The over 50s want and expect brands to be attentive to them, but they hate the idea of being targeted as older people, say new findings from rdsi.
The over 50s, especially the 50-60 yr old baby boomers, value their individuality: age doesn’t define them, for many it isn’t even one of the most important things about them.
The over 50s have an aspiration to be busy and to be portrayed as busy, reflecting their ambitions and health: a quarter are driven by a desire to try new things as they get older.
The question of how the over 50s are faring in the recession divides opinion: are they the best placed to weather the storm, or will they be the biggest casualties. In fact both are right, according to rdsi because the over 50s are not a homogenous group!
Through a programme of self-funded research, designed to help brands target and connect with the over 50s, rdsi has identified four over 50s typologies – some of which will fare better in the credit crunch than others.

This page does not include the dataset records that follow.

Organism: Rattus norvegicus
Source: Enrichr library DrugMatrix
Set type: genes differentially expressed in rat or human cells and tissues after a compound
Resource: https://ntp.niehs.nih.gov/drugmatrix/

Up-regulated or higher (295):
Trim63, Ctnnal1, Nfib, Lsm5, Psme1, Hadh, Rack1, Hspb8, Fmc1, Fyttd1, Mpp1, Mrpl4, Atp5pb, Tpm1, Plpp7, Atp5f1a, Lypla2, Snrpb, Tsc22d4, Rps11, Ndufs2, Ndufb5, Gpx3, Hltf, Retsat,
Etfb, Cox8b, Laptm4b, Ldhal1, Tmem256, Cd63, Acot13, Raly, Pcca, Mrps15, Mlip, S100a16, Chmp5, Nisch, Cxcl11, Ywhae, Psmd11, Ptpn3, Tnf, Psma5, Rfc1, Ndrg4, Plec, Lamtor2, Agl,
Rheb, Ywhah, Ndufb8, Mif, Cdip1, Gmpr, Mrpl18, Cisd3, Rab11b, C1qbp, Cpt2, Slc25a3, Slc38a2, Vegfa, Habp4, Rps8, Alas2, Eif2s2, C7h8orf82, Dsp, Mrps35, Nr1d2, Dohh, Rpl35a, Hrc,
Atp5f1d, Ankrd13c, Usp28, Luc7l2, Pitpnb, RGD1564906, Nme2, Son, Sulf2, Mrpl43, Decr1, Usp38, Wbp2, Psma6, Ndufv2, Mpst, Scp2, Mrpl17, Ybx3, Cdh13, Gpc1, Swi5, Chd4, Cav1, Rpl21,
Bud31, Cacna2d1, Vim, Mybpc3, Ccng1, Psenen, Atp6v1f, Tcf4, Psma2, Tmem11, Akt1, Arl8b, Rpp14, Acadvl, Wdr83os, Psmc1, Suclg1, Rbm17, Rps20, Mfn2, Gstp1, Ehd4, Lman1, Trak1, Actn2,
Nap1l4, Idh3g, Immt, Pgk1, Cox5a, Mmp14, Plcg1, Gbe1, Sod1, Hmgn1, Dnajc8, Ddx50, Ldaf1, Bcas2, Sumo3, Cstb, Chchd3, Samm50, Hk2, Mfn1, Pole4, Ugp2, Bpnt1, Anapc5, Babam2,
Zfp36l2, Emc10, Cfl1, Uqcrc2, Cpt1b, Lrpprc, Kmt5c, Col6a1, Cd1d1, Dusp7, Kcnip2, Csnk1d, Irf2bpl, Dus1l, Alas1, Psmc5, Cyb5b, Trim35, Tle5, Eif5b-ps1, Pgm5, Pts, Synj2, Pdk1, Polr2f,
Crat, Ap2m1, Ldb3, Cidea, Mrps30, Fahd2a, Rangrf, Arl2bp, Myl3, Smpd1, Mrps28, Tnnt2, Ndufb7, Bpgm, Sar1b, Ppp1cb, Scn1b, Sparcl1, Slc29a1, Pdp1, Rpl12, Vegfb, Nfe2l2, H1f0, Arhgef7,
Chpt1, Tnni3, Cdc42, Mrpl27, Col6a3, Sparc, Nit1, Psmd6, Nit2, Psmb4, Ddit4l, Hccs, Dusp11, Rpl32, Nnt, Obscn, Ivd, Gclm, Selenoh, Bhlhe41, Rtl8a, Aldh6a1, Hspa5, Ltbp4, Acat1,
Tbca, Doc2g, Mrpl45, Rps10, Eci3, Rnf10, Rsl1d1, Ppp3ca, Eef1g, Nudt4, Fam162a, Mdh2, RT1-DMb, Eif5, Ints14, Slc25a4, Mtarc2, Rps17, Nek9, Cops9, Ndufs7, Atp2b1, Coq3, Memo1, Ucp2,
C19h1orf198, Zfand6, Lhfpl6, Qki, Uqcc2, Pmpca, Spop, Wdr1, Tmem65, Uqcrh, Man1c1, Ndufa3, Kcnb1, Fundc1, Dync1li2, Slc4a1ap, Fgf9, Pxmp2, Vdac2, Rnasek, Flna, Rrbp1, Mmp2, Sdcbp, Cep19,
Nexn, Coq7, Atp5mf, Rbis, Mrps23, Tmem69, Mavs, Cops4, Ndufs6, Timm10, Prdx2, Gadd45gip1, Tubb4b, Coa5, Vwf, Rpl6, Cd74, Acaa2, Pccb, Me3

Down-regulated or lower (305):
Abcf2 Abi3bp Abra Abtb2 Acad8 Acadl Acta1 Adam15 Adamts1 Adora3 Adprhl1 Ahdc1 Ak3 Akr1a1 Akr1b1 Alpk3 Amhr2 Ankrd9 Anp32e Anxa5 Aoc3 Apoo Araf Armc10 Atad1
Atf3 Atp1b1 Atp5f1c Atp5mc1 Atp5mc2 Atp5mc3 Atp5po Baiap2 Banf1 Bmal1 Brd2 Bsg Btg2 C20h6orf136 Canx Capn15 Card19 Casq1 Cavin1 Cavin2 Cavin3 Ccdc47 Ccn2 Ccnd2 Cd36
Cd48 Cdkn1a Cebpd Chst10 Churc1 Ciapin1 Cisd1 Cited4 Ckm Clpp Clpx Cmc1 Col4a5 Col5a1 Col5a3 Copa Coq10a Cox10 Cox14 Cox17 Cpeb4 Cr1l Creg1 Cryab Cs
Csde1 Csrp3 Ctbp1 Cul3 Cycs Dab2ip Dapk1 Ddx27 Ddx6 Dennd5a Depp1 Dmac1 Dnaaf9 Dot1l Echs1 Efr3a Egln1 Eif2s1 Eif3a Eln Esam Etf1 Faap24 Fabp4 Fermt2
Fhl1 Fhl2 Fkbp1a Fos Fth1 G0s2 Gadd45a Gapvd1 Gda Gdi2 Gfm1 Gja1 Glod5 Glul Gpihbp1 Gsta2 Hadhb Hipk1 Hmga2 Hnrnpk Hopx Hrg Hspa8 Htra3 Ibsp
Id3 Igfbp5 Ing4 Inhbe Iqsec2 Isg20l1 Itga7 Itgb1bp2 Itm2c Ivns1abp Jun Kank1 Kcna2 Kcnk3 Kcnt1 Pnp Kmt2b Lamp1 Lamtor3 Ldha Ldhb Lix1l LOC120101643 LOC685548 Lum
Lzts2 Macrod1 Maf1 Map2k1 Map4k3 Mcrip2 Mgat3 Micos10 Mims1 Mpc1 Mrfap1 Mrpl15 Mrpl28 Mrpl42 Mrpl53 Mrpl9 Mrps24 Mrps5 Mtch2 Mtus1 Myadm Napa Naxe Ndel1 Ndufa10l1
Ndufa5 Ndufaf8 Ndufb10 Ndufb11 Nedd4 Nipsnap1 Nlgn2 Npm1 Nptxr Nsa2 Ntmt1 Otud4 Oxa1l Pabir1 Pacsin2 Palm2akap2 Pcna Pcsk6 Pdk4 Pdlim3 Pecam1 Pecr Penk Perp Pfdn1
Pfdn5 Pgam1 Pgap6 Pkdcc Pklr Pkp2 Pla2g5 Plaa Plat Pln Pmp22 Pnpla2 Pop5 Popdc2 Ppm1b Ppp1r3c Ppp2ca Ppp2r1b Prc1 Prp2 Prps1 Psma1 Psmb2 Psmb3 Psmb7
Psmc4 Psmd13 Rab11a Rbpms RGD1561181 Rgs5 Rhoa Rhoc Rhot1 Rmnd5a Rock2 Rpl10 Rpl39 Rps15 Rrad RT1-Da S100a4 Scfd1 Schip1 Scn4a Scn7a Sec11a Selenof Selenop Serpini2
Sert1 Sh3bgr Slain2 Slc2a4 Slc30a9 Slc4a3 Slk Sln Slpi Sltm Smad5 Snx3 Sod2 Sorbs1 Sorbs2 Stip1 Stx17 Stx6 Tacr1 Tcp11l2 Timm17a Timp4 Tln1 Tmcc2 Tmem134
Tmem147 Tmem14c Tmem150a Tmem50b Tmpo Tnfrsf12a Tns1 Top1 Tpd52l1 Tpm2 Tpm4 Tppp3 Tprg1l Tpt1 Trim28 Tsc22d3 Tspan3 Tspan8 Txn1 Txnip Ube2b Ube2f Ubl4a Ubr4 Unc50
Wbp1l Zbtb7a Zfp330 Zfp36l1 Zfx

Gene list: Papaverine-69 mg/kg in CMC-Rat-Heart-5d
SOD1 Astrocytes Overexpression 1 day GSE49023
Mus musculus, Enrichr library RNA-Seq Disease Gene and Drug Signatures from GEO

Study: GSE49023
Set type: genes differentially expressed between conditions of a GEO RNA-seq study
Resource: http://www.ncbi.nlm.nih.gov/geo/

Up-regulated or higher (499):
2210016L21Rik, Aars1, Acot7, Acta2, Actb, Actn1, Actn4, Adgrb1, Agap3, Ahcy, Ahcyl1, Ahnak, Ahnak2, Ak6, Akr1a1, Akr1b1, Akt1, Aldh3a2, Aldoa, Alyref, Amotl2, Anxa1, Anxa2, Anxa5, Anxa6,
Ap1s1, Apbb1, Aph1a, Apobec3, Arf5, Arl2, Arl4c, Arrdc3, Asns, Atf4, Atp1a1, Atp1b1, Atp5f1a, Atp5f1b, Atp5f1c, Atp5if1, Atp5mc1, Atp9a, B3gat3, B3gnt5, Bax, Bcat1, Bdp1, Bex1, Bex3,
Bsg, Calm3, Capns1, Cars1, Cartpt, Cavin1, Cbarp, Cbfb, Cbln2, Cbx7, Ccn1, Ccn2, Ccnd2, Cct7, Cd47, Cd63, Cd81, Cdc37, Cdc5l, Cdh10, Cdr2l, Cep170b, Cfl1, Chchd2, Chga,
Chgb, Chmp4b, Cilk1, Cited2, Ckb, Clcn5, Clic1, Clta, Cltb, Cnbp, Cnn2, Col12a1, Col1a1, Col4a1, Col4a2, Col5a2, Cox6a1, Cox7a2, Cox7c, Cplx2, Csrp1, Ctsb, Ctsd, Ctsl, Cuedc2,
Cwc22, Cxxc5, Cyc1, Cyp1b1, Dact3, Dbn1, Dctn1, Dgkk, Dlg4, Dlk1, Dusp26, Dynlt1f, Dzip1, Edf1, Eef1a1, Egr1, Eif1, Eif2d, Eif2s2, Eif3h, Eif3k, Eif4a1, Eif4ebp1, Eif4h, Eif5a,
Eif6, Emd, Endod1, Eno1, Eprs1, Fam171a2, Fam234b, Fkbp4, Fkbp8, Fkbp9, Flnb, Flnc, Fn1, Fndc4, Fos, Fosl2, Fscn1, Ftl1, Tbrg1, Galnt2, Gars1, Gatad2a, Git1, Glipr2, Gm10039,
Sap18b, Gm10123, Gm10163, Gm10177, Rps18-ps5, GM11518, Gm12191, Gm12918, Gm13135, Gm13167, Zfp993, Gm14410, Gm15093, Gm15427, Gm15459, Gm15500, Gm15501, GM15662, Gm15772, Nicol1, Rpl35rt, Gm2026, Mtrnr2l7, Gm20716, Gm2163,
Gm28438, Gm3752, Gm4459, Gm45038, Zfp968, Gm5641, Gm6344, Rps7-ps3, Gm7536, Gm8355, Gm8730, Gm8797, Gm9794, Tmsb10b, Gnb2, Gng4, Gng5, Golga7, Gpm6a, Gpx1, Gpx3, Gpx4, Hdac5, Hint1, Hmga1b,
Hnrnpa0, Hnrnpa1, Homer2, Hspa8, Hspb1, Hspe1, Hspg2, Id1, Impdh2, Inpp4a, Inpp5a, Ints2, Iqgap1, Iqsec1, Irf2bp2, Irf2bpl, Irf9, Jade1, Jun, Junb, Jund, Kctd10, Kctd13, Krit1, Krt18,
Krt8, Lamb1, Lamc1, Lars2, Lasp1, Ldha, Lgals1, Lmna, Aatk, Lrp10, Lrpap1, Lsm12, Ly6h, Lypla2, Macroh2a1, Maea, Maged2, Man1a2, Map1lc3a, Marcks, Mcrip1, Med22, Mex3d, Mfap1b, Mgat4b,
Mif, Mmd, Mn1, Mrpl12, mt-Atp6, mt-Co1, mt-Co2, mt-Co3, mt-Nd5, mt-Nd6, Mt2, Mthfd2, Mtss1, Myh9, Myl12a, Myl6, Myo1c, Myof, Nap1l5, Ncald, Ncaph2, Ncdn, Ncor2, Ndufb11, Nectin2,
Nme2, Nnat, Npas4, Npdc1, Nphs1, Npy, Nudt3, Nup62, Odc1, P4hb, Pabpc1, Pafah1b3, Park7, Parm1, Pcbp1, Pcsk1n, Pebp1, Peg10, Per1, Pes1, Pfn1, Pgam1, Pgam1-ps2, Pgs1, Phf23,
Phgdh, Pigk, Pik3r2, Pja1, Pkm, Plec, Pnoc, Podxl2, Pomgnt1, Ppfibp1, Ppp1ca, Ppp1cc, Ppp1r14b, Psat1, Psmb1, Psmb3, Psmb4, Psmb6, Psmb7, Psmd13, Psmd3, Pten, Ptges3, Ptma, Ptprf,
Ptprs, Rab11b, Rab5c, Rabac1, Rack1, Rcan2, Rhob, Rnf170, Rnf187, Rpl10, Rpl10-ps1, Rpl10a-ps1, Rpl11, Rpl12, Rpl13, Rpl13a, Rpl14, Rpl15, Rpl15-ps3, Rpl17, Rpl18, Rpl18a, Rpl19, Rpl22, Rpl23a,
Rpl24, Rpl28, Rpl29, Rpl3, Rpl3-ps1, Rpl31-ps8, Rpl32, Rpl34, Rpl35, Rpl36, Rpl36a-ps2, Rpl37a, Rpl37rt, Rpl38, Rpl41, Rpl6, Rpl8, Rpl9, Rplp0, Rplp1, Rplp2, Rpn1, Rprm, Rps10, Rps12,
Rps13-ps2, Rps14, Rps15, Rps16-ps2, Rps18, Rps19, Rps2, Rps2-ps10, Rps20, Rps21, Rps23, Rps24, Rps26, Rps27a, Rps27rt, Rps28, Rps29, Rps3, Rps3a1, Rps5, Rps6, Rps7, Rps8, Rps9, Rpsa,
Rpsa-ps10, Rrn3, Rrp7a, Rundc3a, Rusc1, S100a11, Samd4b, Sars1, Scaf1, Scamp5, Scand1, Sdhb, Sec61a1, Sec61g, Selenom, Selenow, Serf2, Serpine1, Serpinh1, Sesn2, Sez6, Sfxn3, Shf, Slc22a17, Slc25a22,
Slc25a4, Slc2a3, Slc3a2, Slc43a2, Slc7a11, Slc7a5, Socs3, Sox11, Sox4, Sparc, Sqstm1, Srm, Srp54a, Ssr2, Ssu72, Stac, Stmn3, Stmn4, Sult4a1, Susd6, Syp, Syt4, Szrd1, Taf10, Tagln,
Tagln2, Tcp1, Thbs1, Timp3, Tln1, Tma7, Tmem254, Tmem50a, Tmsb10, Tmsb4x, Tnc, Tnfrsf21, Tnpo2, Tom1, Tpm1, Tpt1, Tsc22d1, Tsen34, Tsg101, Tspan5, Tuba1c, Tubb2a, Tufm, Txndc5, Tyro3,
Uba52, Ubald2, Ubb, Ube2h, Ube2s, Uchl1, Uqcrc1, Uqcrq, Usp29, Usp39, Vat1, Vgf, Vim, Wasf3, Wsb2, Xpnpep1, Xpo1, Ybx1, Ybx3, Ywhag, Ywhah, Zc3h3, Zdbf2, Zwint

Down-regulated or lower (497):
Dnaaf9, 5031439G07Rik, 6820431F20Rik, Abca1, Abcc5, AC149090, Acaca, Acat2, Acly, Aco1, Actg1, Actr1a, Adam19, Add1, Add2, Adgrl2, Aff4, Ago1, Agrn, Ahctf1, Akap11, Akap12, Akap6, Akap9, Alg2,
Anapc5, Ank2, Ank3, Ankfy1, Ap1g1, Ap2b1, Ap2m1, Apc, Apc2, Aplp2, App, Arhgap28, Arhgap35, Arhgap36, Arl8a, Armcx3, Armcx4, Asap1, Astn1, Asxl1, Atp2b1, Atp6v0a1, Atrx, Atxn2l, Atxn7l3,
Atxn7l3b, Bag6, Basp1, Baz2b, Bclaf1, Birc6, Bnip3l, Bod1l, Bptf, Cracd, Cacna2d1, Cadm1, Calm2, Camsap2, Cand1, Caprin1, Cbx3, Cbx5, Ccdc88a, Ccng1, Ccser2, Cct2, Cd24a, Cdc42, Celsr3,
Cep170, Chd4, Chd8, Chl1, Chrnb2, Ckap5, Clasp1, Clasp2, Clcn6, Clip3, Clstn1, Clstn2, Cltc, Cnot1, Cnot6, Copg1, Cpeb4, Crk, Crmp1, Cs, Ctnna2, Cxadr, Cyb5b, Cyfip2, Cyp51,
Nopchap1, Dcaf7, Dchs1, Dclk1, Dcx, Ddb1, Ddx17, Ddx3x, Ddx5, Dhcr24, Dhx9, Disp2, Dnaja1, Dnajb6, Dnajc5, Dpysl3, Dpysl5, Dst, Dync1h1, Dync1i2, Dynlt1c, Ednrb, Eef2, Eif1ax, Eif4a-ps4,
Eif4g1, Eif4g2, Eif5, Elavl2, Elavl3, Elavl4, Eml1, Epb41l1, Erc1, Esyt1, Fabp7, Fads1, Fam168a, Fam168b, Fam171b, Fasn, Faxc, Fbxw11, Fdft1, Fdps, Fem1b, Fnbp1l, Fry, Fubp1, Fus,
Gabbr1, Gap43, Gapdh, Gdi1, Gdi2, Glg1, Glyr1, Gm10052, Gm10240, Gm10709, Atp6-ps, Gm13370, Gm14305, Gm14391, Gm14434, Hectd4, Gm21092, Gm21769, Gm28437, Gm28439, Gm28661, Gm29216, Gm4294, Gm4631, Ppp1ccb,
Gm6483, Rps27a-ps3, Gnaq, Gng2, Gon4l, Gpc2, Gpm6b, Gprasp1, Gprasp2, Gria2, Grin2b, H2az1, H3f3c, Hdlbp, Herc1, Herc2, Hmgb1, Hmgcr, Hmgcs1, Hmgn2, Hnrnpa2b1, Hnrnpa3, Hnrnpdl, Hnrnph1, Hnrnpk,
Hnrnpu, Hsp90aa1, Hsp90ab1, Hsp90b1, Hspa12a, Hspa4, Hspa5, Huwe1, Ice1, Idh1, Idi1, Ids, Igfbp5, Ina, Insig1, Ipo9, Ireb2, Itsn1, Ivns1abp, Jak1, Jmjd1c, Khdrbs1, Kidins220, Kif1a, Kif1b,
Kif5a, Kif5c, Kifap3, Klf7, Klhl7, Knop1, Kpna2, Kpnb1, L1cam, Larp4, Larp4b, Leng8, Lifr, Lrrn1, Lss, Luc7l2, Luc7l3, Macf1, Maged1, Map1a, Map1b, Map1lc3b, Map2, Map4k4, Mapk6,
Mapk7, Mapk9, Mapre1, Mapre2, Mapt, Marcksl1, Mat2a, Matr3, Mb21d2, Mecp2, Med12, Megf9, Meis1, Meis2, Metap2, Mex3a, Mga, Mllt11, mt-Cytb, mt-Nd1, mt-Nd3, mt-Nd4, mt-Nd4l, Mtmr4, Mycbp2,
Myo5a, Nap1l1, Nav1, Nbea, Ncam1, Nckap1, Ncor1, Ndst1, Nedd4, Nefl, Nefm, Nell2, Nes, Nf1, Nfasc, Ngfr, Nisch, Nktr, Nono, Npm1, Nr2f2, Nrcam, Nrg1, Nrp2, Nsd2,
Ntn1, Ntrk3, Oga, Ogt, Onecut2, Pafah1b1, Pak3, Pank3, Parp6, Pbrm1, Pbx1, Pcdh7, Pcm1, Pds5a, Peg3, Pfkp, Pgk1, Gpi1, Pip4k2b, Pja2, Plp1, Plxna3, Plxna4, Plxnb1, Pnisr,
Polr2a, Ppfia2, Ppia, Ppp1r2, Ppp2r2b, Ppp3r1, Prkacb, Prkar1a, Prpf4b, Prpf8, Prph, Prrc2a, Prrc2c, Ptprd, Ptprj, Ptprz1, Qki, R3hdm1, Rab6b, Rab7, Rabgap1, Ranbp2, Rapgef6, Rbm25, Rbm5,
Rbmxl1, Reep1, Rere, Ret, Rev3l, Rhoa, Rnf145, Ro60, Rpl10-ps3, Rpl14-ps1, Rpl21, Rpl23, Rpl26, Rpl30, Rpl31, Rpl36a, Rpl7, Rpl7a, Rps12-ps3, Rps12l1, Rps13-ps1, Rps15a, Rps25, Rps27, Rps3a2,
Rsrp1, Rtn3, Rtn4, Rufy3, Scd1, Scd2, Scg3, Scn3a, Scoc, Scrn1, Sema3c, Sema6d, Serinc1, Setbp1, Setd3, Setd5, Sf3b1, Sfpq, Sh3glb1, Skp1, Slc25a5, Slc38a2, Slc44a5, Slit2, Slit3,
Smarca4, Smarca5, Smarcc2, Smg1, Sms, Snd1, Snhg11, Son, Sorbs2, Spag9, Spin1, Sptan1, Sptbn1, Sqle, Srebf2, Srgap3, Srp54b, Srrm1, Srrm2, Srrt, Srsf1, Srsf11, Srsf2, Srsf3, Srsf5,
Srsf6, Ssh2, St6galnac5, St8sia2, Stmn1, Stmn2, Stox2, Sumo2, Syncrip, Syne2, Synj1, Syt11, Tanc2, Tardbp, Tbc1d9, Tdg, Tecr, Tenm1, Tgfbr1, Thrap3, Tia1, Tm9sf3, Tmed10, Tmed7, Tmeff1,
Tmem181a, Tmem181b-ps, Tmod2, Tnik, Tnpo1, Tnrc6c, Top2b, Trim2, Trip12, Trp53bp1, Trp53inp2, Trrap, Ttbk2, Ttc3, Ttr, Tuba1a, Tuba1b, Tubb5, Tubb2b, Tubb3, Tulp4, Uba1, Ubc, Ube2d2a, Ube2n,
Ube2n-ps1, Ubr4, Ubr5, Uhmk1, Unc5c, Usp22, Usp34, Usp47, Usp5, Usp9x, Vamp2, Vldlr, Vps35, Wdr6, Wnk1, Ywhab, Ywhae, Ywhaq, Ywhaz, Zeb2, Zfp207, Zyg11b
# Lenvatinib

Organism: Homo sapiens
Source: Enrichr library LINCS L1000 Chem Pert Consensus Sigs
Set type: genes differentially expressed after treatment with a drug or compound
Resource: https://maayanlab.cloud/sigcom-lincs/#/Download

Up-regulated or higher (246):
ABCC10, ABCC4, ADARB1, ADGRA3, ADRB2, AHSG, AKR1C2, AKR7A2, ALOX5, ALOX5AP, ANKRD27, ANKS1A, APOA1, APOA2, AQP3, ARPC1B, ASL, ASPM, ATP2B4, ATP6V0E2, AUTS2, BCAS3, BCHE, BEX3, C1RL,
CAMK1, CBS, CBX5, CCL4, CCL5, CCNB2, CDC42EP3, CDKN1C, CDKN2C, CEACAM6, CENPF, CES1, CFB, CFI, CHIC2, CHN1, CHST2, CIT, CITED2, CKB, CLC, CLEC7A, CNN3, CNPY3, COL1A2,
COL4A5, COL9A2, COMT, CPE, CPS1, CREB1, CRISP3, CST3, CUX1, CYFIP2, CYP4B1, DCP2, DDIT4, DHRS1, DKK3, DLC1, DNAJA3, EHBP1, EHMT2, ENO2, EPB41L2, EPHB2, EPHX1, ERBB2, ESPL1,
ESYT1, ETS2, F3, FGFR3, FGL2, FOLR1, FOXF1, G6PD, GALE, GALNT12, GALNT7, GATA1, GCLC, GMPR, GNAI1, GNAS, GNG11, GPNMB, GPR20, GTF2IRD1, HACD1, HDC, HLTF, HMGB2, HOOK2,
IARS2, IGFBP2, IL7R, INPP5A, INPPL1, ITGA4, ITGAL, ITGB1, ITGB5, ITK, KANK2, KCNH2, KIF14, KIF18B, KIF20A, KYNU, LAPTM4B, LBH, LDOC1, LEF1, LGALS2, LOX, LRBA, LRIG1, LSS,
LTBP1, LYPD1, LYST, MAF, MAGEA12, MAGEA3, MAGEA6, MEIS1, MEIS2, MLPH, MMP11, MYLIP, NADK, NARF, NAV2, NEO1, NFATC3, NFE2, NINL, NMU, NNT, NOTCH2, NPTX1, NREP, NUAK1,
NUPR1, NUSAP1, NXN, ODC1, OSBPL10, P4HA1, PDGFC, PDLIM7, PDZRN3, PER3, PFKP, PGAP3, PGGHG, PGRMC2, PHF10, PITPNC1, PLBD1, PLXNB2, PMM1, PNMA1, POLR2I, PRAME, PRKCB, PRSS8, PRUNE2,
PSCA, PSRC1, PTTG1, PXN, RACGAP1, RBCK1, RBL2, RERE, RGS16, RHOBTB3, RNASE6, RNF130, RNF167, RNF43, RNPEP, ROBO1, RPS4Y1, RRAGA, RXRA, S100A4, SERPINE2, SFRP1, SKAP2, SLC25A13, SMAD1,
SMARCA4, SOCS1, SORT1, SPG11, STK39, STUB1, SUPT20H, SVIL, TADA3, TAL1, TAX1BP3, TBC1D5, TBCB, TBCD, TBL1X, TCF12, TGFB1, TGFBI, TGM2, TLN1, TM7SF2, TMEM158, TNFAIP2, TNFRSF21, TNIK,
TNXB, TPM1, TPSAB1, TPSB2, TRIB2, TRIO, TRMT5, TSC22D1, TUG1, UBE2C, UCHL1, VAV1, VKORC1, WFDC2, WLS, WWC3, XCL1, ZBTB20, ZFP36L1, ZMIZ1, ZNF692

Down-regulated or lower (247):
GJA1, EMP1, HSPD1, KRT6A, CDK7, CD200, PRPF4, HBB, PNP, RGCC, KLK6, SRGN, MERTK, GABRP, LIPT1, HOPX, DSG3, CLIC5, KRT5, XRCC4, TMEM100, TAC1, CHUK, FAR2, GPX7,
CCND1, VPS35, HSPA13, POLE3, PMP2, CCN2, HSPA1A, SEMA6A, ADGRG2, TXNDC9, MYL1, SUV39H1, DHRS2, TNFAIP6, DNAJB9, TRAPPC13, INHBB, NOLC1, PNPLA4, ADIRF, STEAP1, EREG, PPIF, PELI1, TRIM29,
EIF5A, TXNL1, MYOZ2, S100A10, ZBED2, FLT3, ARMCX1, POSTN, NSA2, VAMP1, GLA, SCRG1, CXCL14, CTSK, ATP5MG, CAMLG, AKR1B10, CCL18, MT1X, FBXW7, RWDD1, FASTKD3, DNAJC6, PTS, HOXC6,
MEF2C, TIMM17A, GPRC5A, ATG3, CXCL6, PMAIP1, ARHGAP32, TTF1, STOM, BHLHE41, GAS1, TAF1D, KRT20, TPD52, BCAT1, KRT14, CRIPT, LSM1, CRYBG1, AGTR1, MRPL39, CXCL5, PPBP, CXCL8, ZFP36L2,
THAP1, RGS2, KIAA0040, SCGB2A2, MRPS30, NUDT9, ETNK1, BLNK, SPARCL1, SERPINB5, HACD3, MT1E, TIMM9, PDE4B, PPA1, TRIM36, TMEM70, ISG20, CA2, CALCRL, DEPTOR, NAT1, KRT8, NPTX2, FDX1,
MAPT, ARMCX2, SAT1, TFAP2C, IPO7, RABGGTB, CA4, FKBP11, DSG1, FAM169A, CXCL2, IL1R2, COX4I1, MYL2, KLK10, KRT23, S100A7, RTN2, INSR, SLC31A2, ATP6V1G1, TM4SF4, IGFBP4, CYP26B1, CENPQ,
ASNSD1, MYBPC1, DUSP11, COQ8A, PI3, EPCAM, OLFML2B, RAB11FIP1, PTHLH, ASCL1, RIMBP2, POLR3G, PSME2, EAF2, DOCK4, GMFB, GPM6B, TPRKB, ABCB1, RLN2, MAPKAPK2, SDC1, IL1R1, SUB1, TAF9,
KLHL41, TXN, GRB14, ANXA1, FCGRT, SERPINB8, NRIP3, TRPS1, FGF9, MYOT, S100P, CALB1, EFHD1, MRPL18, CYP27B1, OXA1L, CLEC11A, GLDC, EEF1A2, ACYP2, CSRP3, ARHGDIB, MCL1, CA3, CHEK1,
CLCA4, NELL2, CHST15, ACAT2, KRT17, PGGT1B, MRPS16, VAMP8, SLC2A5, LYPD3, IFNGR1, SPRR1B, RIOK2, F2RL1, RPS26, TANK, SELENOP, HMOX1, CHMP2B, NAP1L2, LGALS4, FBXO11, CGRRF1, UTP11, SLC12A2,
PNO1, GOLT1B, ABCG2, FERMT1, AREG, HOMER1, IFIT1, IFI27, MMP3, BCAS1, EVI2A, SEC61B, NTRK2, GSPT2, MYOM2, TIGAR, CLDN8, TIPIN, LRRN3, LSM5, RGS5, SMPX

Accounting for (49%) they are the typology we might think of as being stereotypical senior citizens, 62% are 60+ and over half are C1C2. They’re retired with lives centred around the home and community, and they love spending time with family.
They demonstrate the greatest brand loyalty (25%) and are high TV and tabloid media consumers. They’re more comfortable with ageing than other typologies, but can feel dislocated from society and don’t feel catered for by the marketing community.
Continuity, habit and tradition are key values so brands need to look beyond newness as a motivator and work hard to communicate the benefits of innovation without challenging long-held values and beliefs. Traditionalists are the least wealthy segment, concerned about their future, but have the experience to know how to be savvy so actively look for brands to help them make savings.
2. The Celebrators
These (24%) are mostly under 65 with the highest proportion of ABs. They are not chasing being young again, but their age isn’t holding them back. They’re affluent and may have dependent kids at home but generally have few commitments.
Self-actualisation and experience are key drivers and present brands with an opportunity to encourage trade up. They’re interested in the world around them, have computers at home and read broadsheets (42% regularly).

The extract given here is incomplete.